[Records from a dataset]
....

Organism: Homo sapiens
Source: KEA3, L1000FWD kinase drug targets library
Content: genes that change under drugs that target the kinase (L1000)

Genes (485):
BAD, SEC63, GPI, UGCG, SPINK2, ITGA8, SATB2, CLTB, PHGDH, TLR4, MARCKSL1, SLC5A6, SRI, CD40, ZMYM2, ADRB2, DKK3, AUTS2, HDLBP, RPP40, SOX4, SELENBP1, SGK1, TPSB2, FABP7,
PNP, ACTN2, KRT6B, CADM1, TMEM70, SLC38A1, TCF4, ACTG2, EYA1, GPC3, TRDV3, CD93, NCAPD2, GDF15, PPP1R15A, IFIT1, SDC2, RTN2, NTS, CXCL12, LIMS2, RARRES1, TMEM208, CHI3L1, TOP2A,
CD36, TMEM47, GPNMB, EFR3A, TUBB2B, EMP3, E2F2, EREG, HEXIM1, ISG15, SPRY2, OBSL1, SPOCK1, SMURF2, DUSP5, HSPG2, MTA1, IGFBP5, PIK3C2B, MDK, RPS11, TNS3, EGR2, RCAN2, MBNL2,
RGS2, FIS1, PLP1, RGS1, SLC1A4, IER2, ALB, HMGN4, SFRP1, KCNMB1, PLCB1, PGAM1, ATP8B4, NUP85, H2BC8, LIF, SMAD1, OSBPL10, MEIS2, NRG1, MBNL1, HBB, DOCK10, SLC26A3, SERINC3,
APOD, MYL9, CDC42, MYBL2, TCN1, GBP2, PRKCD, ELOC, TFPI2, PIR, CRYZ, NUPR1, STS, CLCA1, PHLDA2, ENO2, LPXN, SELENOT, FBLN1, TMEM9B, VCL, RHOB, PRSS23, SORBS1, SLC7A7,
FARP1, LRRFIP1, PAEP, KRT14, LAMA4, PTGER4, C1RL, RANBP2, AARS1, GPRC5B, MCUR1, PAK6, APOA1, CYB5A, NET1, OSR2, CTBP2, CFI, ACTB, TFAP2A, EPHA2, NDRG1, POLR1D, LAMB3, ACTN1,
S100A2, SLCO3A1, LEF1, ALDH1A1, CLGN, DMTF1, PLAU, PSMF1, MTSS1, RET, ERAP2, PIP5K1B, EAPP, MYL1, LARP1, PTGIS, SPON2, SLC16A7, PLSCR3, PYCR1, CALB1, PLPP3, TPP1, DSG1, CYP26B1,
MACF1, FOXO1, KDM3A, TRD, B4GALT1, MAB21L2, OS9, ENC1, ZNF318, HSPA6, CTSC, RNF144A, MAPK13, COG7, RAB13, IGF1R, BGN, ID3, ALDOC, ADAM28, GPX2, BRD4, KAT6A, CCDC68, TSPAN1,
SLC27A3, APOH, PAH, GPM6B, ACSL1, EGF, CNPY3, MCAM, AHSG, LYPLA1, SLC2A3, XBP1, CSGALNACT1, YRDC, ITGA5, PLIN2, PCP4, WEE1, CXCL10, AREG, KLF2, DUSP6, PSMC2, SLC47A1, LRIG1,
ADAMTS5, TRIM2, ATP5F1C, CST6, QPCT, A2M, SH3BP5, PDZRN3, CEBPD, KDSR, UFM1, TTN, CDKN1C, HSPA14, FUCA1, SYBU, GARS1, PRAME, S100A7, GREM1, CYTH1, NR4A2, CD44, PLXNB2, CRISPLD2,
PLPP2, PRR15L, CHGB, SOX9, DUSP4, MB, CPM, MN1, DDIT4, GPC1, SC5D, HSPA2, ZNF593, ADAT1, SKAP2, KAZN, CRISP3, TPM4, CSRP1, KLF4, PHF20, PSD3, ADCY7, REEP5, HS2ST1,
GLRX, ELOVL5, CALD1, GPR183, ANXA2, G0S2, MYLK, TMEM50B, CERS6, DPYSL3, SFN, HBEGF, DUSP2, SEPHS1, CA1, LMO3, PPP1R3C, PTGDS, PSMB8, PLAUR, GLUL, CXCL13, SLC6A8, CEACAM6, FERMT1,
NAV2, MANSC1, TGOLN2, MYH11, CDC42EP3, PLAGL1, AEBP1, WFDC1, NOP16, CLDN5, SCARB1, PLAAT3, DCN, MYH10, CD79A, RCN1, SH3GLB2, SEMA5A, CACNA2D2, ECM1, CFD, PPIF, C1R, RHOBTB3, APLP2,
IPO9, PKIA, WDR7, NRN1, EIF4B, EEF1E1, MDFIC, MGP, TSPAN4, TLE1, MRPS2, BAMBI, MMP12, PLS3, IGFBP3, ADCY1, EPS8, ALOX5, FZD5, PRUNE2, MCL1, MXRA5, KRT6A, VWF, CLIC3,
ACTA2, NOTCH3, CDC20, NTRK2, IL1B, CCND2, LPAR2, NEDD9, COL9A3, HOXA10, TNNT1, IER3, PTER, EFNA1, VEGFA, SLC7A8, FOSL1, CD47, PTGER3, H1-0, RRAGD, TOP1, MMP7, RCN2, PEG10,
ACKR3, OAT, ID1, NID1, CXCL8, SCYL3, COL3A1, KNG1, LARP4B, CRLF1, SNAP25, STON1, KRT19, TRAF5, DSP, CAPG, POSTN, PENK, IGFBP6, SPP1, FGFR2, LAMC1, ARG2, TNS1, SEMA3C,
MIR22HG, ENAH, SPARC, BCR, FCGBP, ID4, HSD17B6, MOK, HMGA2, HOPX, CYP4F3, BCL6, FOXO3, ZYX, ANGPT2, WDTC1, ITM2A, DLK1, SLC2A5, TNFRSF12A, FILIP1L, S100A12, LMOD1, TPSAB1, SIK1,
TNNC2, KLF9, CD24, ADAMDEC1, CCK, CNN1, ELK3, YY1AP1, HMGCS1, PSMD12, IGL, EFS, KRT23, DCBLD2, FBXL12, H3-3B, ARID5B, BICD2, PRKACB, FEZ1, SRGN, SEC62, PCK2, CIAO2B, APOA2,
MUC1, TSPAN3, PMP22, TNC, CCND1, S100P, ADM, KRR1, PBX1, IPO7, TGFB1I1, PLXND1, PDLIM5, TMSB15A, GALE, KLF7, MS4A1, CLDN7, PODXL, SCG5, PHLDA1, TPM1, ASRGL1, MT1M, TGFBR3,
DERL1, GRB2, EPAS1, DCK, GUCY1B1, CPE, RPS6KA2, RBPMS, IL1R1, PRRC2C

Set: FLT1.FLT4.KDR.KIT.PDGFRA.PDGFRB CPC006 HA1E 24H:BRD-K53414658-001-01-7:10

....

Transcribe all the data word for word, as it appears above.

- Worked solution:
Organism: Homo sapiens
Source: KEA3, L1000FWD kinase drug targets library
Content: genes that change under drugs that target the kinase (L1000)

Genes (485):
BAD, SEC63, GPI, UGCG, SPINK2, ITGA8, SATB2, CLTB, PHGDH, TLR4, MARCKSL1, SLC5A6, SRI, CD40, ZMYM2, ADRB2, DKK3, AUTS2, HDLBP, RPP40, SOX4, SELENBP1, SGK1, TPSB2, FABP7,
PNP, ACTN2, KRT6B, CADM1, TMEM70, SLC38A1, TCF4, ACTG2, EYA1, GPC3, TRDV3, CD93, NCAPD2, GDF15, PPP1R15A, IFIT1, SDC2, RTN2, NTS, CXCL12, LIMS2, RARRES1, TMEM208, CHI3L1, TOP2A,
CD36, TMEM47, GPNMB, EFR3A, TUBB2B, EMP3, E2F2, EREG, HEXIM1, ISG15, SPRY2, OBSL1, SPOCK1, SMURF2, DUSP5, HSPG2, MTA1, IGFBP5, PIK3C2B, MDK, RPS11, TNS3, EGR2, RCAN2, MBNL2,
RGS2, FIS1, PLP1, RGS1, SLC1A4, IER2, ALB, HMGN4, SFRP1, KCNMB1, PLCB1, PGAM1, ATP8B4, NUP85, H2BC8, LIF, SMAD1, OSBPL10, MEIS2, NRG1, MBNL1, HBB, DOCK10, SLC26A3, SERINC3,
APOD, MYL9, CDC42, MYBL2, TCN1, GBP2, PRKCD, ELOC, TFPI2, PIR, CRYZ, NUPR1, STS, CLCA1, PHLDA2, ENO2, LPXN, SELENOT, FBLN1, TMEM9B, VCL, RHOB, PRSS23, SORBS1, SLC7A7,
FARP1, LRRFIP1, PAEP, KRT14, LAMA4, PTGER4, C1RL, RANBP2, AARS1, GPRC5B, MCUR1, PAK6, APOA1, CYB5A, NET1, OSR2, CTBP2, CFI, ACTB, TFAP2A, EPHA2, NDRG1, POLR1D, LAMB3, ACTN1,
S100A2, SLCO3A1, LEF1, ALDH1A1, CLGN, DMTF1, PLAU, PSMF1, MTSS1, RET, ERAP2, PIP5K1B, EAPP, MYL1, LARP1, PTGIS, SPON2, SLC16A7, PLSCR3, PYCR1, CALB1, PLPP3, TPP1, DSG1, CYP26B1,
MACF1, FOXO1, KDM3A, TRD, B4GALT1, MAB21L2, OS9, ENC1, ZNF318, HSPA6, CTSC, RNF144A, MAPK13, COG7, RAB13, IGF1R, BGN, ID3, ALDOC, ADAM28, GPX2, BRD4, KAT6A, CCDC68, TSPAN1,
SLC27A3, APOH, PAH, GPM6B, ACSL1, EGF, CNPY3, MCAM, AHSG, LYPLA1, SLC2A3, XBP1, CSGALNACT1, YRDC, ITGA5, PLIN2, PCP4, WEE1, CXCL10, AREG, KLF2, DUSP6, PSMC2, SLC47A1, LRIG1,
ADAMTS5, TRIM2, ATP5F1C, CST6, QPCT, A2M, SH3BP5, PDZRN3, CEBPD, KDSR, UFM1, TTN, CDKN1C, HSPA14, FUCA1, SYBU, GARS1, PRAME, S100A7, GREM1, CYTH1, NR4A2, CD44, PLXNB2, CRISPLD2,
PLPP2, PRR15L, CHGB, SOX9, DUSP4, MB, CPM, MN1, DDIT4, GPC1, SC5D, HSPA2, ZNF593, ADAT1, SKAP2, KAZN, CRISP3, TPM4, CSRP1, KLF4, PHF20, PSD3, ADCY7, REEP5, HS2ST1,
GLRX, ELOVL5, CALD1, GPR183, ANXA2, G0S2, MYLK, TMEM50B, CERS6, DPYSL3, SFN, HBEGF, DUSP2, SEPHS1, CA1, LMO3, PPP1R3C, PTGDS, PSMB8, PLAUR, GLUL, CXCL13, SLC6A8, CEACAM6, FERMT1,
NAV2, MANSC1, TGOLN2, MYH11, CDC42EP3, PLAGL1, AEBP1, WFDC1, NOP16, CLDN5, SCARB1, PLAAT3, DCN, MYH10, CD79A, RCN1, SH3GLB2, SEMA5A, CACNA2D2, ECM1, CFD, PPIF, C1R, RHOBTB3, APLP2,
IPO9, PKIA, WDR7, NRN1, EIF4B, EEF1E1, MDFIC, MGP, TSPAN4, TLE1, MRPS2, BAMBI, MMP12, PLS3, IGFBP3, ADCY1, EPS8, ALOX5, FZD5, PRUNE2, MCL1, MXRA5, KRT6A, VWF, CLIC3,
ACTA2, NOTCH3, CDC20, NTRK2, IL1B, CCND2, LPAR2, NEDD9, COL9A3, HOXA10, TNNT1, IER3, PTER, EFNA1, VEGFA, SLC7A8, FOSL1, CD47, PTGER3, H1-0, RRAGD, TOP1, MMP7, RCN2, PEG10,
ACKR3, OAT, ID1, NID1, CXCL8, SCYL3, COL3A1, KNG1, LARP4B, CRLF1, SNAP25, STON1, KRT19, TRAF5, DSP, CAPG, POSTN, PENK, IGFBP6, SPP1, FGFR2, LAMC1, ARG2, TNS1, SEMA3C,
MIR22HG, ENAH, SPARC, BCR, FCGBP, ID4, HSD17B6, MOK, HMGA2, HOPX, CYP4F3, BCL6, FOXO3, ZYX, ANGPT2, WDTC1, ITM2A, DLK1, SLC2A5, TNFRSF12A, FILIP1L, S100A12, LMOD1, TPSAB1, SIK1,
TNNC2, KLF9, CD24, ADAMDEC1, CCK, CNN1, ELK3, YY1AP1, HMGCS1, PSMD12, IGL, EFS, KRT23, DCBLD2, FBXL12, H3-3B, ARID5B, BICD2, PRKACB, FEZ1, SRGN, SEC62, PCK2, CIAO2B, APOA2,
MUC1, TSPAN3, PMP22, TNC, CCND1, S100P, ADM, KRR1, PBX1, IPO7, TGFB1I1, PLXND1, PDLIM5, TMSB15A, GALE, KLF7, MS4A1, CLDN7, PODXL, SCG5, PHLDA1, TPM1, ASRGL1, MT1M, TGFBR3,
DERL1, GRB2, EPAS1, DCK, GUCY1B1, CPE, RPS6KA2, RBPMS, IL1R1, PRRC2C

Set: FLT1.FLT4.KDR.KIT.PDGFRA.PDGFRB CPC006 HA1E 24H:BRD-K53414658-001-01-7:10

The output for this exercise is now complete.